(Entries shown Opens)

# Lipoic acid metabolism - Prescottella equi
KEGG pathway req00785
Organism: Prescottella equi (Prokaryotes > Bacteria > Actinomycetota > Prescottella)
Class: Metabolism > Metabolism of cofactors and vitamins

Pyruvate oxidation, pyruvate => acetyl-CoA (module M00307, complete in this genome)
Step 1: Pyruvate + Thiamin diphosphate => 2-(alpha-Hydroxyethyl)thiamine diphosphate. Pyruvate + Thiamin diphosphate <=> 2-(alpha-Hydroxyethyl)thiamine diphosphate + CO2 (R00014, EC 1.2.4.1). Catalysed by pyruvate dehydrogenase E1 component: aceE (REQ_28930).
Step 2: 2-(alpha-Hydroxyethyl)thiamine diphosphate + Enzyme N6-(lipoyl)lysine <=> [Dihydrolipoyllysine-residue acetyltransferase] S-acetyldihydrolipoyllysine + Thiamin diphosphate (R03270, EC 1.2.4.1). Catalysed by pyruvate dehydrogenase E1 component: aceE.
Step 3: [Dihydrolipoyllysine-residue acetyltransferase] S-acetyldihydrolipoyllysine => Acetyl-CoA + Enzyme N6-(dihydrolipoyl)lysine. Acetyl-CoA + Enzyme N6-(dihydrolipoyl)lysine <=> CoA + [Dihydrolipoyllysine-residue acetyltransferase] S-acetyldihydrolipoyllysine (R02569, EC 2.3.1.12). Catalysed by pyruvate dehydrogenase E2 component (dihydrolipoyllysine-residue acetyltransferase): sucB (REQ_28420).
* Alternative to steps 1-3: Pyruvate => Acetyl-CoA. Pyruvate + CoA + NAD+ <=> Acetyl-CoA + CO2 + NADH + H+ (R00209, EC 1.2.1.104). Catalysed by pyruvate dehydrogenase E1 component: aceE; dihydrolipoyl dehydrogenase: REQ_38520; pyruvate dehydrogenase E2 component (dihydrolipoyllysine-residue acetyltransferase): sucB.
Step 4: Enzyme N6-(dihydrolipoyl)lysine <=> Enzyme N6-(lipoyl)lysine. Enzyme N6-(dihydrolipoyl)lysine + NAD+ <=> Enzyme N6-(lipoyl)lysine + NADH + H+ (R07618, EC 1.8.1.4). Catalysed by dihydrolipoyl dehydrogenase: REQ_38520.

Lipoic acid biosynthesis, plants and bacteria, octanoyl-ACP => dihydrolipoyl-E2/H (module M00881, complete in this genome)
Step 1: Octanoyl-[acp] => [Lipoyl-carrier protein E2]-N6-octanoyl-L-lysine. Octanoyl-[acp] + Lipoyl-carrier protein E2 <=> [Lipoyl-carrier protein E2]-N6-octanoyl-L-lysine + Acyl-carrier protein (R12427, EC 2.3.1.181). Catalysed by lipoyl(octanoyl) transferase: lipB (REQ_28440).
Step 2: [Lipoyl-carrier protein E2]-N6-octanoyl-L-lysine => Enzyme N6-(dihydrolipoyl)lysine. [Lipoyl-carrier protein E2]-N6-octanoyl-L-lysine + [Fe-S] cluster scaffold protein carrying a [4Fe-4S]2+ cluster + 2 S-Adenosyl-L-methionine + 2 Reduced [2Fe-2S] ferredoxin + 8 H+ <=> Enzyme N6-(dihydrolipoyl)lysine + [Fe-S] cluster scaffold protein + 2 Hydrogen sulfide + 4 Fe2+ + 2 L-Methionine + 2 5'-Deoxyadenosine + 2 Oxidized [2Fe-2S] ferredoxin (R12423, EC 2.8.1.8). Catalysed by lipoyl synthase: lipA (REQ_28450).
Step 3: From the substrate of step 1: Octanoyl-[acp] => [Glycine cleavage system H]-N6-octanoyl-L-lysine. Octanoyl-[acp] + Glycine cleavage system H <=> [Glycine cleavage system H]-N6-octanoyl-L-lysine + Acyl-carrier protein (R12428, EC 2.3.1.181). Catalysed by lipoyl(octanoyl) transferase: lipB.
Step 4: [Glycine cleavage system H]-N6-octanoyl-L-lysine => Dihydrolipoylprotein. [Glycine cleavage system H]-N6-octanoyl-L-lysine + [Fe-S] cluster scaffold protein carrying a [4Fe-4S]2+ cluster + 2 S-Adenosyl-L-methionine + 2 Reduced [2Fe-2S] ferredoxin + 8 H+ <=> Dihydrolipoylprotein + [Fe-S] cluster scaffold protein + 2 Hydrogen sulfide + 4 Fe2+ + 2 L-Methionine + 2 5'-Deoxyadenosine + 2 Oxidized [2Fe-2S] ferredoxin (R12424, EC 2.8.1.8). Catalysed by lipoyl synthase: lipA.

Glycine cleavage system (module M00621, complete in this genome)
Step 1: Glycine + Lipoylprotein <=> [Protein]-S8-aminomethyldihydrolipoyllysine + CO2 (R03425, EC 1.4.4.2). Catalysed by glycine cleavage system P protein (glycine dehydrogenase): gcvP (REQ_24430).
Step 2: [Protein]-S8-aminomethyldihydrolipoyllysine + Tetrahydrofolate <=> Dihydrolipoylprotein + 5,10-Methylenetetrahydrofolate + Ammonia (R04125, EC 2.1.2.10). Catalysed by glycine cleavage system T protein (aminomethyltransferase): REQ_28390.
Step 3: Dihydrolipoylprotein <=> Lipoylprotein. Dihydrolipoylprotein + NAD+ <=> Lipoylprotein + NADH + H+ (R03815, EC 1.8.1.4). Catalysed by dihydrolipoyl dehydrogenase: REQ_38520.
Step 4: From the substrate of step 2: Glycine + Tetrahydrofolate => Ammonia + 5,10-Methylenetetrahydrofolate. Glycine + Tetrahydrofolate + NAD+ <=> 5,10-Methylenetetrahydrofolate + Ammonia + CO2 + NADH + H+ (R01221, EC 1.4.1.27). Catalysed by glycine cleavage system P protein (glycine dehydrogenase): gcvP; dihydrolipoyl dehydrogenase: REQ_38520; glycine cleavage system T protein (aminomethyltransferase): REQ_28390; glycine cleavage system H protein: REQ_24490.

Further reactions
* Links Enzyme N6-(dihydrolipoyl)lysine + 2-Methylpropanoyl-CoA and [Dihydrolipoyllysine-residue (2-methylpropanoyl)transferase] S-(2-methylpropanoyl)dihydrolipoyllysine. 2-Methylpropanoyl-CoA + Enzyme N6-(dihydrolipoyl)lysine <=> CoA + [Dihydrolipoyllysine-residue (2-methylpropanoyl)transferase] S-(2-methylpropanoyl)dihydrolipoyllysine (R02662, EC 2.3.1.168). Catalysed by 2-oxoisovalerate dehydrogenase E2 component (dihydrolipoyl transacylase): REQ_16930.
* Links Enzyme N6-(dihydrolipoyl)lysine + (S)-2-Methylbutanoyl-CoA and [Dihydrolipoyllysine-residue (2-methylpropanoyl)transferase] S-(2-methylbutanoyl)dihydrolipoyllysine. (S)-2-Methylbutanoyl-CoA + Enzyme N6-(dihydrolipoyl)lysine <=> CoA + [Dihydrolipoyllysine-residue (2-methylpropanoyl)transferase] S-(2-methylbutanoyl)dihydrolipoyllysine (R03174, EC 2.3.1.168). Catalysed by 2-oxoisovalerate dehydrogenase E2 component (dihydrolipoyl transacylase): REQ_16930.
* Links Enzyme N6-(dihydrolipoyl)lysine + 3-Methylbutanoyl-CoA and [Dihydrolipoyllysine-residue (2-methylpropanoyl)transferase] S-(3-methylbutanoyl)dihydrolipoyllysine. 3-Methylbutanoyl-CoA + Enzyme N6-(dihydrolipoyl)lysine <=> CoA + [Dihydrolipoyllysine-residue (2-methylpropanoyl)transferase] S-(3-methylbutanoyl)dihydrolipoyllysine (R04097, EC 2.3.1.168). Catalysed by 2-oxoisovalerate dehydrogenase E2 component (dihydrolipoyl transacylase): REQ_16930.
* 2-Oxoglutarate + Thiamin diphosphate => 3-Carboxy-1-hydroxypropyl-ThPP. 2-Oxoglutarate + Thiamin diphosphate <=> 3-Carboxy-1-hydroxypropyl-ThPP + CO2 (R00621, EC 1.2.4.2). Catalysed by multifunctional 2-oxoglutarate metabolism enzyme: sucA (REQ_14710).
* 3-Carboxy-1-hydroxypropyl-ThPP + Enzyme N6-(lipoyl)lysine <=> [Dihydrolipoyllysine-residue succinyltransferase] S-succinyldihydrolipoyllysine + Thiamin diphosphate (R03316, EC 1.2.4.2). Catalysed by multifunctional 2-oxoglutarate metabolism enzyme: sucA.
* Links Thiamin diphosphate + 3-Methyl-2-oxobutanoic acid and 2-Methyl-1-hydroxypropyl-ThPP. 3-Methyl-2-oxobutanoic acid + Thiamin diphosphate <=> 2-Methyl-1-hydroxypropyl-ThPP + CO2 (R07599, EC 1.2.4.4). Catalysed by 2-oxoisovalerate dehydrogenase E1 component subunit alpha: REQ_16950; 2-oxoisovalerate dehydrogenase E1 component subunit beta: REQ_16940.
* Links 2-Methyl-1-hydroxypropyl-ThPP + Enzyme N6-(lipoyl)lysine and Thiamin diphosphate + [Dihydrolipoyllysine-residue (2-methylpropanoyl)transferase] S-(2-methylpropanoyl)dihydrolipoyllysine. 2-Methyl-1-hydroxypropyl-ThPP + Enzyme N6-(lipoyl)lysine <=> [Dihydrolipoyllysine-residue (2-methylpropanoyl)transferase] S-(2-methylpropanoyl)dihydrolipoyllysine + Thiamin diphosphate (R07600, EC 1.2.4.4). Catalysed by 2-oxoisovalerate dehydrogenase E1 component subunit alpha: REQ_16950; 2-oxoisovalerate dehydrogenase E1 component subunit beta: REQ_16940.
* Links Thiamin diphosphate + 4-Methyl-2-oxopentanoate and 3-Methyl-1-hydroxybutyl-ThPP. 4-Methyl-2-oxopentanoate + Thiamin diphosphate <=> 3-Methyl-1-hydroxybutyl-ThPP + CO2 (R07601, EC 1.2.4.4). Catalysed by 2-oxoisovalerate dehydrogenase E1 component subunit alpha: REQ_16950; 2-oxoisovalerate dehydrogenase E1 component subunit beta: REQ_16940.
* Links 3-Methyl-1-hydroxybutyl-ThPP + Enzyme N6-(lipoyl)lysine and Thiamin diphosphate + [Dihydrolipoyllysine-residue (2-methylpropanoyl)transferase] S-(3-methylbutanoyl)dihydrolipoyllysine. 3-Methyl-1-hydroxybutyl-ThPP + Enzyme N6-(lipoyl)lysine <=> [Dihydrolipoyllysine-residue (2-methylpropanoyl)transferase] S-(3-methylbutanoyl)dihydrolipoyllysine + Thiamin diphosphate (R07602, EC 1.2.4.4). Catalysed by 2-oxoisovalerate dehydrogenase E1 component subunit alpha: REQ_16950; 2-oxoisovalerate dehydrogenase E1 component subunit beta: REQ_16940.
* Links Thiamin diphosphate + (S)-3-Methyl-2-oxopentanoic acid and 2-Methyl-1-hydroxybutyl-ThPP. (S)-3-Methyl-2-oxopentanoic acid + Thiamin diphosphate <=> 2-Methyl-1-hydroxybutyl-ThPP + CO2 (R07603, EC 1.2.4.4). Catalysed by 2-oxoisovalerate dehydrogenase E1 component subunit alpha: REQ_16950; 2-oxoisovalerate dehydrogenase E1 component subunit beta: REQ_16940.
* Links 2-Methyl-1-hydroxybutyl-ThPP + Enzyme N6-(lipoyl)lysine and Thiamin diphosphate + [Dihydrolipoyllysine-residue (2-methylpropanoyl)transferase] S-(2-methylbutanoyl)dihydrolipoyllysine. 2-Methyl-1-hydroxybutyl-ThPP + Enzyme N6-(lipoyl)lysine <=> [Dihydrolipoyllysine-residue (2-methylpropanoyl)transferase] S-(2-methylbutanoyl)dihydrolipoyllysine + Thiamin diphosphate (R07604, EC 1.2.4.4). Catalysed by 2-oxoisovalerate dehydrogenase E1 component subunit alpha: REQ_16950; 2-oxoisovalerate dehydrogenase E1 component subunit beta: REQ_16940.
* [Dihydrolipoyllysine-residue succinyltransferase] S-succinyldihydrolipoyllysine => Succinyl-CoA + Enzyme N6-(dihydrolipoyl)lysine. Succinyl-CoA + Enzyme N6-(dihydrolipoyl)lysine <=> CoA + [Dihydrolipoyllysine-residue succinyltransferase] S-succinyldihydrolipoyllysine (R02570, EC 2.3.1.61). Catalysed by multifunctional 2-oxoglutarate metabolism enzyme: sucA.
* (R)-Lipoate => Lipoyl-AMP. ATP + (R)-Lipoate <=> Diphosphate + Lipoyl-AMP (R07770, EC 6.3.1.20). Catalysed by lipoate---protein ligase: REQ_24330.
* Octanoic acid => [Lipoyl-carrier protein E2]-N6-octanoyl-L-lysine. ATP + Octanoic acid + Lipoyl-carrier protein E2 <=> [Lipoyl-carrier protein E2]-N6-octanoyl-L-lysine + AMP + Diphosphate (R12429, EC 6.3.1.20). Catalysed by lipoate---protein ligase: REQ_24330.
* (R)-Lipoate => Lipoylprotein. ATP + (R)-Lipoate + Glycine cleavage system H <=> Lipoylprotein + AMP + Diphosphate (R12433, EC 6.3.1.20). Catalysed by lipoate---protein ligase: REQ_24330.
* Dihydrolipoate => Dihydrolipoyl-AMP. ATP + Dihydrolipoate <=> Dihydrolipoyl-AMP + Diphosphate (R12434). Catalysed by lipoate---protein ligase: REQ_24330.
* (R)-Lipoate => Enzyme N6-(lipoyl)lysine. ATP + (R)-Lipoate + Lipoyl-carrier protein E2 <=> Enzyme N6-(lipoyl)lysine + AMP + Diphosphate (R12449, EC 6.3.1.20). Catalysed by lipoate---protein ligase: REQ_24330.

Modules complete in this genome
* Glycine cleavage system (M00621)
* Pyruvate oxidation, pyruvate => acetyl-CoA (M00307)
* Lipoic acid biosynthesis, plants and bacteria, octanoyl-ACP => dihydrolipoyl-E2/H (M00881)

(Entries shown Closes)

▸ **Problem details**: Wherever a line holds the word "plants", copy that line out of the entries above.

▸ **Completed exercise**:
Lipoic acid biosynthesis, plants and bacteria, octanoyl-ACP => dihydrolipoyl-E2/H (module M00881, complete in this genome)
* Lipoic acid biosynthesis, plants and bacteria, octanoyl-ACP => dihydrolipoyl-E2/H (M00881)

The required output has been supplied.